On CSS I agree on the general point, but I think that's a longer term issue of better CSS support (PRP support for per-work CSS, maybe something like LESS and a hierarchy of CSS to cover cases in between MediaWiki:Common.css and inline styles, beyond just TemplateStyles. Definitely agree a MW extension to replace the current poem tag is needed for a real solution, but I don't think that's realistic in any reasonable timeframe so I'm focussing on stuff that can (hopefully) be made to work within the current limitations. The CSS stuff in {{sbs}} being one prong, and a Lua module a possible alternative approach.
Of course, I am not at all sure anything short of an extension will work: the parser and remex insert themselves so aggressively that they tend to sabotage any even moderately complex markup and styling. --Xover (talk) 13:38, 15 November 2020 (UTC)

Gadget in progress

Just a quick note for something to play with if you have some cycles to spare one day (no action required, just for interest).

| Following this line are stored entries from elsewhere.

oligopeptide-transporting ATPase | H2O [cytosol] + ATP [cytosol] + Ala-His [extracellular] → ADP [cytosol] + Phosphate [cytosol] + H+ [cytosol] + Ala-His [cytosol] | several | 3.6.3.23, 3.A.1.5.- | (1423745_._3_._peg_._1447 or 1423745_._3_._peg_._1448 or 1423745_._3_._peg_._1460) or (1423745_._3_._peg_._1450 or 1423745_._3_._peg_._1462) or (1423745_._3_._peg_._1449 or 1423745_._3_._peg_._1457) or (1423745_._3_._peg_._1456 or 1423745_._3_._peg_._1463) | -
thiamine transport via ABC system | H2O [cytosol] + ATP [cytosol] + Thiamin [extracellular] → ADP [cytosol] + Phosphate [cytosol] + H+ [cytosol] + Thiamin [cytosol] | several | 7.6.2.p | 1423745_._3_._peg_._1267 | -
CO2 transporter via diffusion | CO2 [extracellular] ⇌ CO2 [cytosol] | several | - | - | -
CoA transporter | CoA [extracellular] → CoA [cytosol] | several | - | - | -
sulfate transport in via proton symport | Sulfate [extracellular] + H+ [extracellular] → Sulfate [cytosol] + H+ [cytosol] | several | 2.A.53.-.- | - | -
Dinucleoside transport (dATP) | dATP [extracellular] → dATP [cytosol] | several | - | - | -
L-tryptophan transport in via proton symport | L-Tryptophan [extracellular] + H+ [extracellular] → L-Tryptophan [cytosol] + H+ [cytosol] | several | 2.A.3.1.- | - | -
riboflavin transport in via proton symport | H+ [extracellular] + Riboflavin [extracellular] → H+ [cytosol] + Riboflavin [cytosol] | several | - | - | -
chlorideion transport out via diffusion | Cl- [extracellular] → Cl- [cytosol] | several | - | - | -
NADH dehydrogenase (demethylmenaquinone-8 & 2.8 protons) | NAD [cytosol] + 2.8 H+ [extracellular] + 2-Demethylmenaquinol 8 [cytosol] → NADH [cytosol] + 3.8 H+ [cytosol] + 2-Demethylmenaquinone 8 [cytosol] | several | 1.6.5.3 | - | -
Nucleoside transport (GTP) | GTP [extracellular] → GTP [cytosol] | several | - | - | -
Transport of D-glucosamine 6-phosphate, extracellular | D-Glucosamine phosphate [extracellular] → D-Glucosamine phosphate [cytosol] | several | - | - | -
Branched chain amino acid:H+ symporter (Isoleucine) | H+ [extracellular] + L-Isoleucine [extracellular] → H+ [cytosol] + L-Isoleucine [cytosol] | several | - | - | -
4-Hydroxybenzoate transport via proton symport | H+ [extracellular] + 4-Hydroxybenzoate [extracellular] → H+ [cytosol] + 4-Hydroxybenzoate [cytosol] | several | - | - | -
folate transport via proton simport | H+ [extracellular] + Folate [extracellular] → H+ [cytosol] + Folate [cytosol] | several | - | - | -
Cobinamide transport via ABC system | H2O [cytosol] + ATP [cytosol] + Cobinamide [extracellular] → ADP [cytosol] + Phosphate [cytosol] + H+ [cytosol] + Cobinamide [cytosol] | several | 7.6.2.g | - | -
Heme transport via ABC system | H2O [cytosol] + ATP [cytosol] + Heme [extracellular] → ADP [cytosol] + Phosphate [cytosol] + Heme [cytosol] + H+ [cytosol] | several | - | - | -
cobalt transport in/out via permease (no H+) | Co2+ [extracellular] → Co2+ [cytosol] | several | - | - | -
Dinucleoside transport (dGTP) | dGTP [extracellular] → dGTP [cytosol] | several | - | - | -
deoxyadenosine transport | 5'-Deoxyadenosine [extracellular] → 5'-Deoxyadenosine [cytosol] | several | - | - | -
spermidine transport via ABC system | H2O [cytosol] + ATP [cytosol] + Spermidine [extracellular] → ADP [cytosol] + Phosphate [cytosol] + H+ [cytosol] + Spermidine [cytosol] | several | 3.6.3.31 | - | -
dTTP reversible uniport | TTP [extracellular] → TTP [cytosol] | several | - | - | -
Menaquinone transport | Menaquinone 7 [extracellular] → Menaquinone 7 [cytosol] | several | - | - | -
calcium transport in/out via proton antiporter | Ca2+ [extracellular] + H+ [cytosol] → Ca2+ [cytosol] + H+ [extracellular] | several | 2.A.19.-.- | - | -
L-valine transport in via proton symport | H+ [extracellular] + L-Valine [extracellular] → H+ [cytosol] + L-Valine [cytosol] | several | - | - | -
NADP transporter | NADP [extracellular] → NADP [cytosol] | several | - | - | -
Copper transport via ABC system | H2O [cytosol] + ATP [cytosol] + Cu2+ [extracellular] → ADP [cytosol] + Phosphate [cytosol] + Cu2+ [cytosol] + H+ [cytosol] | several | - | 1423745_._3_._peg_._790 or 1423745_._3_._peg_._791 or 1423745_._3_._peg_._792 or 1423745_._3_._peg_._793 | -
Copper-transporting ATPase | H2O [cytosol] + ATP [cytosol] + Cu2+ [cytosol] → ADP [cytosol] + Phosphate [cytosol] + Cu2+ [extracellular] + H+ [cytosol] | several | 3.6.3.-, 3.6.3.4, 3.A.3.-.- | 1423745_._3_._peg_._790 or 1423745_._3_._peg_._791 or 1423745_._3_._peg_._792 or 1423745_._3_._peg_._793 | -
arginine/ornithine antiporter | L-Arginine [extracellular] + Ornithine [cytosol] ⇌ L-Arginine [cytosol] + Ornithine [extracellular] | several | - | 1423745_._3_._peg_._764 | -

It's a "re-imagining" of the popups gadget. Using a slightly different plug-in-like architecture, I hope it can be a bit more flexible that the enWP-centric popups gadget. To try it:

mw.loader.load("/w/index.php?title=User:Inductiveload/popups_reloaded.js&action=raw&ctype=text/javascript");
mw.loader.load("/w/index.php?title=User:Inductiveload/popups_reloaded.css&action=raw&ctype=text/css", 'text/css');

Probably will spew a few errors to console on occasion and the UX is a bit jarring sometimes, but it's already better than the old popups for my nefarious purposes IMO. Inductiveloadtalk/contribs 00:23, 21 November 2020 (UTC)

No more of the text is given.